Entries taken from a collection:
*-*-*

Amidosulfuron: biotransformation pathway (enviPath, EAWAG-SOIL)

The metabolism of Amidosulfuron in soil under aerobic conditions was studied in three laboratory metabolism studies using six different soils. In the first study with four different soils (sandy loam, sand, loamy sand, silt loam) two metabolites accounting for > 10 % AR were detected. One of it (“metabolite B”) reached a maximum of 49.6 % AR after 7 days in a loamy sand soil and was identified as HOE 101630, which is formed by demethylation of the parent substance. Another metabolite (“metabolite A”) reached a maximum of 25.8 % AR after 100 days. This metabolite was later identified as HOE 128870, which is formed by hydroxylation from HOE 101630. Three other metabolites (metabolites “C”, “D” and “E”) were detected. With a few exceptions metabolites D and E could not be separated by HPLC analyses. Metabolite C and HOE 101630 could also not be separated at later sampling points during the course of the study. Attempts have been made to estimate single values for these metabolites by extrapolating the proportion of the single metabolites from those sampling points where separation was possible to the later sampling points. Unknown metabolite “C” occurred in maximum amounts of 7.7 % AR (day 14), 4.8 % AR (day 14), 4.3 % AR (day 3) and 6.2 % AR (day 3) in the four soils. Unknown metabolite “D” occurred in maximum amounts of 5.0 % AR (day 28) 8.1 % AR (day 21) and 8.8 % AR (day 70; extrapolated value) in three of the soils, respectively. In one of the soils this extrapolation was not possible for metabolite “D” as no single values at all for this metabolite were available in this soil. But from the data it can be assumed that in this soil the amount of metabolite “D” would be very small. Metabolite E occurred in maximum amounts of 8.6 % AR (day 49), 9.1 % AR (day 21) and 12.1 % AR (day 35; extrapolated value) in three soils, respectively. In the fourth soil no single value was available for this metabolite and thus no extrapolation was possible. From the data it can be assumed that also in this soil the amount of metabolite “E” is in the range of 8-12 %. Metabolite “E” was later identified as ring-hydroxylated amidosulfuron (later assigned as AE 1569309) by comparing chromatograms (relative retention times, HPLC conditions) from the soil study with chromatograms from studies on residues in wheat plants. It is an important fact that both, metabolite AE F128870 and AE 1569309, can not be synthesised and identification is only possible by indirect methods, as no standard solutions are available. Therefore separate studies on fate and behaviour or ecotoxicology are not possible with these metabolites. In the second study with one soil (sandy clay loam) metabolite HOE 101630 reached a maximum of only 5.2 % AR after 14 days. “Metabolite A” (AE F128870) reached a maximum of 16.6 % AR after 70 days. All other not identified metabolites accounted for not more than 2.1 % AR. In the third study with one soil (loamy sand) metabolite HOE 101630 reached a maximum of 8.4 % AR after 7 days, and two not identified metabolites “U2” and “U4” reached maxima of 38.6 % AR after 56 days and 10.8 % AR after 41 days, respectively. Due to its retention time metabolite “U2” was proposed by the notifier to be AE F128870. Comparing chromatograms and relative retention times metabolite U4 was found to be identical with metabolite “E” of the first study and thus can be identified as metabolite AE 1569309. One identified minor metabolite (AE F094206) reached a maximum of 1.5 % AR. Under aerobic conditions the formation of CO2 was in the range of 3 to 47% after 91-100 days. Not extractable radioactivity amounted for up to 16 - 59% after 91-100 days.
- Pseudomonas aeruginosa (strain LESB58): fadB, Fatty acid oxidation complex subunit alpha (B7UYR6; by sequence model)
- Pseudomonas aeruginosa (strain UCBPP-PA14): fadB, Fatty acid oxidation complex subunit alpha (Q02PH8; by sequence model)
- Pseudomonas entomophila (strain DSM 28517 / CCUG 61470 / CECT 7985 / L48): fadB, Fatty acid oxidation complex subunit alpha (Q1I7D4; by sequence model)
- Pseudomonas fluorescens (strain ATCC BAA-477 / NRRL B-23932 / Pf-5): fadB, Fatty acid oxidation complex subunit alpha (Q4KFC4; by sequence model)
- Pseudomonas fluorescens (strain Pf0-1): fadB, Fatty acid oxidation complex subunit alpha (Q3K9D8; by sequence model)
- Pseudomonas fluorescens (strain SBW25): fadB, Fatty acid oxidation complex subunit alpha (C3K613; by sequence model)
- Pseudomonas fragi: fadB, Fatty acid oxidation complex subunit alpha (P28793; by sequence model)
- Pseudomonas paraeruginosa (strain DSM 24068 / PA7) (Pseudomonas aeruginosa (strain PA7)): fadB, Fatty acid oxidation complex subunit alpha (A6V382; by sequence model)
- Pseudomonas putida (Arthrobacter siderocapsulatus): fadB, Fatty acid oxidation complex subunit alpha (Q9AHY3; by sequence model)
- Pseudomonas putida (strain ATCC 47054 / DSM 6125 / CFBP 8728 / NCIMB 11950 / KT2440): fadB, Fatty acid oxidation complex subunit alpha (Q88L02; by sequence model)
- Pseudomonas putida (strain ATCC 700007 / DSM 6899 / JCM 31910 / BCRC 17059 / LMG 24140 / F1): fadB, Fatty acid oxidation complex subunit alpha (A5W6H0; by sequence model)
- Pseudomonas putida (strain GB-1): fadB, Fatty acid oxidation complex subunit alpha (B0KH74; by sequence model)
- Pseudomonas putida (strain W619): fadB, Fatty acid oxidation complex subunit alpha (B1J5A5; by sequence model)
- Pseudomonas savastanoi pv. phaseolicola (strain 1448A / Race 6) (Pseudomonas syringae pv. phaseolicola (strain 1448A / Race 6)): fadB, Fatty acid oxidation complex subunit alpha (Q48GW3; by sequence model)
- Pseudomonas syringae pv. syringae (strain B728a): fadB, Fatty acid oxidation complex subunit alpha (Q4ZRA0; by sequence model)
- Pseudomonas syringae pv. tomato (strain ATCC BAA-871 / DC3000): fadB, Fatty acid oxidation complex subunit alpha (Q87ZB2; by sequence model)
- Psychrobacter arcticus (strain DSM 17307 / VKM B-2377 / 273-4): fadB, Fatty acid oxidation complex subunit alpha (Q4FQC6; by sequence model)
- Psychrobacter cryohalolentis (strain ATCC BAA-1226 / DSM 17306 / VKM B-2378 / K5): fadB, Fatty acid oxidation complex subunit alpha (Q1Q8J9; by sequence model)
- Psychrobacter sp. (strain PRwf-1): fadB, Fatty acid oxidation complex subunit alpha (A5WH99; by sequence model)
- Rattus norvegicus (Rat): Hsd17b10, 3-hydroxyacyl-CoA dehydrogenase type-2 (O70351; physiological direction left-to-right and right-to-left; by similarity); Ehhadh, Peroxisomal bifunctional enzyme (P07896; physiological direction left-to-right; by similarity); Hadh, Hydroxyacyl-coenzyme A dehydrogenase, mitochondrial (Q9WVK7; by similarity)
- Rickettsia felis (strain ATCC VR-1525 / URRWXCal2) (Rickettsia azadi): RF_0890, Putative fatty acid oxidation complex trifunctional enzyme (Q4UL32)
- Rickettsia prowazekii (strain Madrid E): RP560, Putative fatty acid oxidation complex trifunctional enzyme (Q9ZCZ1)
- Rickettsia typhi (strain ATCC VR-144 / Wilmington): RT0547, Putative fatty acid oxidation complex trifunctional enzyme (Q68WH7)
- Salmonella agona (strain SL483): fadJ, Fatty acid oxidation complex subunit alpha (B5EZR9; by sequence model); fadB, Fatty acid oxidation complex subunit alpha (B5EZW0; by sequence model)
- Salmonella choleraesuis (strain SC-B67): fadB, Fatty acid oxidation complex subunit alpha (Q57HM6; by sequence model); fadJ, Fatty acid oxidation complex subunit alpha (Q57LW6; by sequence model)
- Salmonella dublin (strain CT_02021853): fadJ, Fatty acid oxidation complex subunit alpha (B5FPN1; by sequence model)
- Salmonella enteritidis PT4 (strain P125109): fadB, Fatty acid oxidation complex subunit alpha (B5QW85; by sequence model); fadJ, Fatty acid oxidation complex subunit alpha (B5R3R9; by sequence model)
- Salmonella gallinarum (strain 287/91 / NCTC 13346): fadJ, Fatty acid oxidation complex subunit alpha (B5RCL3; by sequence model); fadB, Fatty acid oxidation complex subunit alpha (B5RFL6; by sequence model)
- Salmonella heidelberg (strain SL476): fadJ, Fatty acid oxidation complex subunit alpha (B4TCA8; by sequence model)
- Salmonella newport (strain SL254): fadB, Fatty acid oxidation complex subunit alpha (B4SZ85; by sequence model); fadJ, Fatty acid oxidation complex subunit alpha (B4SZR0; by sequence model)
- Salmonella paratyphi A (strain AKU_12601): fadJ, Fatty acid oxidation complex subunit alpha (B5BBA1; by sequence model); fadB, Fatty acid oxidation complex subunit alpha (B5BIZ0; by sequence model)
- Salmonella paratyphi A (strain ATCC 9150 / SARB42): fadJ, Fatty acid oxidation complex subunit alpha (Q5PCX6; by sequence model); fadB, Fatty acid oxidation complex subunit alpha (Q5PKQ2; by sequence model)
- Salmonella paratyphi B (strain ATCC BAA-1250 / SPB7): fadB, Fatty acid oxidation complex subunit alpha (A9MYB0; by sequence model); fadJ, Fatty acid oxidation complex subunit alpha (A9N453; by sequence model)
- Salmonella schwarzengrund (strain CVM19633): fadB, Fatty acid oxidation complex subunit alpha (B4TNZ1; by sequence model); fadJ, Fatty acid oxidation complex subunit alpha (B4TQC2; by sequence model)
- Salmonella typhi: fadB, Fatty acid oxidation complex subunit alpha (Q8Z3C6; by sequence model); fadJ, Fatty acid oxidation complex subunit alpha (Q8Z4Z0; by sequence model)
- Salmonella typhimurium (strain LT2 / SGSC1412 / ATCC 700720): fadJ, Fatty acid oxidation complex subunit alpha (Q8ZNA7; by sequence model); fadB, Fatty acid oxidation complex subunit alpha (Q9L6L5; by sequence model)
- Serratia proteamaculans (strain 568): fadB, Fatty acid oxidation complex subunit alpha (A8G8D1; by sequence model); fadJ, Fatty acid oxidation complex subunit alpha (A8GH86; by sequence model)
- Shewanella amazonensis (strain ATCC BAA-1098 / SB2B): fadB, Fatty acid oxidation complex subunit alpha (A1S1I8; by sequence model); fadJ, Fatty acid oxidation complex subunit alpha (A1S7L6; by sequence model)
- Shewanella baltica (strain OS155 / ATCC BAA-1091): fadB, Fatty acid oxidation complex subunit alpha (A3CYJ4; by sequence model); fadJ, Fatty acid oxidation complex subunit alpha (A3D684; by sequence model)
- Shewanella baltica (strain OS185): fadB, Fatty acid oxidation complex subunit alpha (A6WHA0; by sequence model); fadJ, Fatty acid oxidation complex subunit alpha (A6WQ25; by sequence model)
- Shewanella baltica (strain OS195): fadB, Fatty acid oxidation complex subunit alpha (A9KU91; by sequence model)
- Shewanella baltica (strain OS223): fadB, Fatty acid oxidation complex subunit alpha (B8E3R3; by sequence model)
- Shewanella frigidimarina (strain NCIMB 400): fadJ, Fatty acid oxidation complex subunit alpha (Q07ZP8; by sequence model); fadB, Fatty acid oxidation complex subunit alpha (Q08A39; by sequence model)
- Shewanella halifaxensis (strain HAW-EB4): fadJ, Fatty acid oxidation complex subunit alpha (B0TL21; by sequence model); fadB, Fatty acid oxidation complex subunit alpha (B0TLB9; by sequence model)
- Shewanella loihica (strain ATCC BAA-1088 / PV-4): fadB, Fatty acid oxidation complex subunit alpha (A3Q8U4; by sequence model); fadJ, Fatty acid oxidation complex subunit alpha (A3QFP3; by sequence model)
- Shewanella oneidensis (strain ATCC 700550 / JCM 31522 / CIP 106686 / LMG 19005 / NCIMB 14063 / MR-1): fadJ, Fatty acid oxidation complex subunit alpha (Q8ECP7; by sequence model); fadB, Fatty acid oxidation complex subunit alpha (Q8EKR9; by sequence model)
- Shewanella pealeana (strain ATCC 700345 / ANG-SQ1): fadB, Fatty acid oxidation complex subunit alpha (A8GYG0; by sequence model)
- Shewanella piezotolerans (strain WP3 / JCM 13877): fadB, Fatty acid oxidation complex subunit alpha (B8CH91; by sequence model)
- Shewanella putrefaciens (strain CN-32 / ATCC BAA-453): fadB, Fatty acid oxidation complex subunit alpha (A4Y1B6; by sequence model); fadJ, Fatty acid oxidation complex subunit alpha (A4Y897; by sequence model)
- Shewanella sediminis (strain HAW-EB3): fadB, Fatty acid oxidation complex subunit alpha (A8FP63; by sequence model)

*-*-*

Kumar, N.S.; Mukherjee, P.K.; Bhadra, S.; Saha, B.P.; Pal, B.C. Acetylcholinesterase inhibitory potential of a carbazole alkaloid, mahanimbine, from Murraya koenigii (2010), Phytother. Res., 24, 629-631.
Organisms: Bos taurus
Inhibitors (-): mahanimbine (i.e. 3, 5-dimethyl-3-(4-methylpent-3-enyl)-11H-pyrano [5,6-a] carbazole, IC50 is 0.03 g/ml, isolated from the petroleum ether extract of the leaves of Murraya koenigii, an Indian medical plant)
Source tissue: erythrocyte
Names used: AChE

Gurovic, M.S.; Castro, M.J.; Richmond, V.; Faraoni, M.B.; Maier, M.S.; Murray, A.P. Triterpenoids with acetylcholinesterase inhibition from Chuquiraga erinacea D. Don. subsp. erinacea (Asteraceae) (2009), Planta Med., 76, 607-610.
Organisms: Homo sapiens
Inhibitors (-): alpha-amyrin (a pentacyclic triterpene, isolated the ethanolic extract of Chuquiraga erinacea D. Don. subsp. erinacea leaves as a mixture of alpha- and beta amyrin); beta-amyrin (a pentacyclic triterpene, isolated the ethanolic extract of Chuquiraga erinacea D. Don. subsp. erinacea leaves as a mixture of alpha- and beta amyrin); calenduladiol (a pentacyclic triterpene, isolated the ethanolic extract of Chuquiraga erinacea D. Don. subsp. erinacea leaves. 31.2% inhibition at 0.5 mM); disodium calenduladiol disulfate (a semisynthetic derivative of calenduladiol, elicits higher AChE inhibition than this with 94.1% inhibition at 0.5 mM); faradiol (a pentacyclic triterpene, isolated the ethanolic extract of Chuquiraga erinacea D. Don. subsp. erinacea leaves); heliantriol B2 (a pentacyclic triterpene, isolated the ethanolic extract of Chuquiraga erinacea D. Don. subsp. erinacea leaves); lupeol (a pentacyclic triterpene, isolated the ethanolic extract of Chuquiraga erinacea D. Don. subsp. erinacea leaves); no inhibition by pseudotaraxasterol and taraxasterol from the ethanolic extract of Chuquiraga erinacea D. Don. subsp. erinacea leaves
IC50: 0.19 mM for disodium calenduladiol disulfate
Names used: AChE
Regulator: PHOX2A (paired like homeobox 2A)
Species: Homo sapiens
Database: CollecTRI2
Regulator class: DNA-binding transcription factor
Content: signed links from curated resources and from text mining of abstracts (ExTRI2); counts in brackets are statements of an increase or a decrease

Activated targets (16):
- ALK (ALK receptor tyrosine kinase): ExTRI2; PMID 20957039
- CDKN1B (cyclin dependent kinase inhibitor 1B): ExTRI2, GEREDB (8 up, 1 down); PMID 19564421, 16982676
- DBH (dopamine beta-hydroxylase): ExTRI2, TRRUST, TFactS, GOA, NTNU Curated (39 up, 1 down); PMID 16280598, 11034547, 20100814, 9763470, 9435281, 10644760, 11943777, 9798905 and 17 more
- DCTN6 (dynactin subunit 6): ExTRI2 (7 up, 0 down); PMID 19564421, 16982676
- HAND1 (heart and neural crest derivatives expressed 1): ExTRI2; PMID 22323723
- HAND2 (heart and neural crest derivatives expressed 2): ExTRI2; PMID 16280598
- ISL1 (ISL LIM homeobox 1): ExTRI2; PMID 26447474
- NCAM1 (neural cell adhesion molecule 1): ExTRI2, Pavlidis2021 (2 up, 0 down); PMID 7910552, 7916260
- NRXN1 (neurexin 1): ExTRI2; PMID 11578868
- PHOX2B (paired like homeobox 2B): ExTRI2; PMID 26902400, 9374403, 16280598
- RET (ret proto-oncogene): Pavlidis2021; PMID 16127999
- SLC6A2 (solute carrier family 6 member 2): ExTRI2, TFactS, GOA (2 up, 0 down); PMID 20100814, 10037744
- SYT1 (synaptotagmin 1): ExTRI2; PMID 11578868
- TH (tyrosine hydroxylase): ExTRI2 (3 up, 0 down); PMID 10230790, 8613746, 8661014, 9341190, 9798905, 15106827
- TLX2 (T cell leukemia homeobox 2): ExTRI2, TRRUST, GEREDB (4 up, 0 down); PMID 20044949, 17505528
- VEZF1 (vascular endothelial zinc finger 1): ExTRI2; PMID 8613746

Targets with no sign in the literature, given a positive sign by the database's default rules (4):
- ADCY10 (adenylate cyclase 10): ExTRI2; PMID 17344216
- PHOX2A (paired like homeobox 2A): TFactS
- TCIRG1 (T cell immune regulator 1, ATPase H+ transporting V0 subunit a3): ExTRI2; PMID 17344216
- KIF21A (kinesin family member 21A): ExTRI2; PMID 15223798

*-*-*

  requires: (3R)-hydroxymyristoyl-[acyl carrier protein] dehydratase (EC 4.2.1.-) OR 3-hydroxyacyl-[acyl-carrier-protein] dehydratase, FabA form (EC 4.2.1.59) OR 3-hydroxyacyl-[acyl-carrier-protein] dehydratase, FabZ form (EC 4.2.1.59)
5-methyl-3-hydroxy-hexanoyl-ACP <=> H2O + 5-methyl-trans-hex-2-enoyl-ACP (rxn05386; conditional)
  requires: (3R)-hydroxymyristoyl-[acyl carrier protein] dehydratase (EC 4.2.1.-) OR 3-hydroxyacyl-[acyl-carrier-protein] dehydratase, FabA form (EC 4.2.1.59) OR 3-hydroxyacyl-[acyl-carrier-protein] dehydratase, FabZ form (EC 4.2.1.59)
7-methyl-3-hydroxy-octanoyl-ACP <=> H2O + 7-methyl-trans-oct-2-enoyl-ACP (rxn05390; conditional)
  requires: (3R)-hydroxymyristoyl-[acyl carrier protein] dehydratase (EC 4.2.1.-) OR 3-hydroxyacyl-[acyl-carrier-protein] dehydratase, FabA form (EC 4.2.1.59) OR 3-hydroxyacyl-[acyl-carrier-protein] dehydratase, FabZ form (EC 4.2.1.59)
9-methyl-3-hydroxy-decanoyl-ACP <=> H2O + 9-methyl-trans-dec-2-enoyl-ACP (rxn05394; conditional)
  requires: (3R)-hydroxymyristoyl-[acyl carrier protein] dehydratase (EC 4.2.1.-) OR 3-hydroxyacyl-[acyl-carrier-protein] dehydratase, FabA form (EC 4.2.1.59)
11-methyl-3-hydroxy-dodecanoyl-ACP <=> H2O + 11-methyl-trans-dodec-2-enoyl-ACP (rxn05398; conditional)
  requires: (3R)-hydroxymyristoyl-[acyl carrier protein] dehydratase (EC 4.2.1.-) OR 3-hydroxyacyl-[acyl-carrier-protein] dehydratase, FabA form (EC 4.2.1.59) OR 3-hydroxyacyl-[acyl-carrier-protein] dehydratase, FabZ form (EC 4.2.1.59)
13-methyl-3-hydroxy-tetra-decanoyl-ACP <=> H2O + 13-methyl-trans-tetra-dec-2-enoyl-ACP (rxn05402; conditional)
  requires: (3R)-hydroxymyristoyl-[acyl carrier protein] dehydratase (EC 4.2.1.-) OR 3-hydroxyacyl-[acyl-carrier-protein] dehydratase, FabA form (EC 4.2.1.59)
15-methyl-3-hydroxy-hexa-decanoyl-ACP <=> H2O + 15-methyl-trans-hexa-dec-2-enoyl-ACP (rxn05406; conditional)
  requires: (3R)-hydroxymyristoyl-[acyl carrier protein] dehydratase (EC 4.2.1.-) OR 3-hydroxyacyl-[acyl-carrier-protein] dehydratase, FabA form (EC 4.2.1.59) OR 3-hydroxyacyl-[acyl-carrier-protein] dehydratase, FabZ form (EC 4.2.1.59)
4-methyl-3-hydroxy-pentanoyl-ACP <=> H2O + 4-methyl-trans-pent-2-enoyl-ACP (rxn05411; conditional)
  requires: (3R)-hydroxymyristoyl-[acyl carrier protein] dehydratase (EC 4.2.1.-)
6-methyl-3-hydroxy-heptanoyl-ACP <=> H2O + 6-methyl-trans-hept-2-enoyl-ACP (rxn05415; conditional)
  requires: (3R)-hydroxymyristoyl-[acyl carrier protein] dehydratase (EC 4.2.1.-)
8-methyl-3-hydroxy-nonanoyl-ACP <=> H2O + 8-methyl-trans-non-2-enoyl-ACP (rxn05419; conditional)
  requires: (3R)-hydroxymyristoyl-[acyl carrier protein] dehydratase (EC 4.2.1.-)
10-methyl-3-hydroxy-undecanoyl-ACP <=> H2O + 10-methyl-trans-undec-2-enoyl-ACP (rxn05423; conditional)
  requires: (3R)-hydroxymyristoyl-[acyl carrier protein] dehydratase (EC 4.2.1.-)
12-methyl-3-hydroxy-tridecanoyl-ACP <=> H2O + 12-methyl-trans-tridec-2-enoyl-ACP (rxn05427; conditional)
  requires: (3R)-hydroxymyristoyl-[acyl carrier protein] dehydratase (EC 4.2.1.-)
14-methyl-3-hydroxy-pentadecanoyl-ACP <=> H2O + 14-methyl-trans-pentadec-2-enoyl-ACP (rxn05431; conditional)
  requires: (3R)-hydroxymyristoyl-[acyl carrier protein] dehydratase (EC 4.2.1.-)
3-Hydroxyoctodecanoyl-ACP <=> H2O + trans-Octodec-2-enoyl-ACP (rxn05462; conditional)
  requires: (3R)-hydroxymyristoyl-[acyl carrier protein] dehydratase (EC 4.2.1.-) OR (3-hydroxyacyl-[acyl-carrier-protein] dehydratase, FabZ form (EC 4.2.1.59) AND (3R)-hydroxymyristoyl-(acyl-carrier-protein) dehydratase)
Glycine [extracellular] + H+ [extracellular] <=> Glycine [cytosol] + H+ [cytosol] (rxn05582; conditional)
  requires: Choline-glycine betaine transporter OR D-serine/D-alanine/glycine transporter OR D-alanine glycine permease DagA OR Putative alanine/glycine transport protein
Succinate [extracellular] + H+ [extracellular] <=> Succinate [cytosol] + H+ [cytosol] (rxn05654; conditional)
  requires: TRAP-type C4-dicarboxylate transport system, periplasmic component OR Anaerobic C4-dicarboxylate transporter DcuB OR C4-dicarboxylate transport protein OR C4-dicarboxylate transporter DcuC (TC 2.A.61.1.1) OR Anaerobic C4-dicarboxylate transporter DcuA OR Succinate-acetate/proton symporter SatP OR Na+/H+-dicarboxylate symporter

*-*-*

| Activity |
Your answer should consist only of the lines above between the line holding "- Shewanella frigidimarina" and the line holding "- Shewanella pealeana", inclusive, each transcribed exactly.

| Response for this exercise |
- Shewanella frigidimarina (strain NCIMB 400): fadJ, Fatty acid oxidation complex subunit alpha (Q07ZP8; by sequence model); fadB, Fatty acid oxidation complex subunit alpha (Q08A39; by sequence model)
- Shewanella halifaxensis (strain HAW-EB4): fadJ, Fatty acid oxidation complex subunit alpha (B0TL21; by sequence model); fadB, Fatty acid oxidation complex subunit alpha (B0TLB9; by sequence model)
- Shewanella loihica (strain ATCC BAA-1088 / PV-4): fadB, Fatty acid oxidation complex subunit alpha (A3Q8U4; by sequence model); fadJ, Fatty acid oxidation complex subunit alpha (A3QFP3; by sequence model)
- Shewanella oneidensis (strain ATCC 700550 / JCM 31522 / CIP 106686 / LMG 19005 / NCIMB 14063 / MR-1): fadJ, Fatty acid oxidation complex subunit alpha (Q8ECP7; by sequence model); fadB, Fatty acid oxidation complex subunit alpha (Q8EKR9; by sequence model)
- Shewanella pealeana (strain ATCC 700345 / ANG-SQ1): fadB, Fatty acid oxidation complex subunit alpha (A8GYG0; by sequence model)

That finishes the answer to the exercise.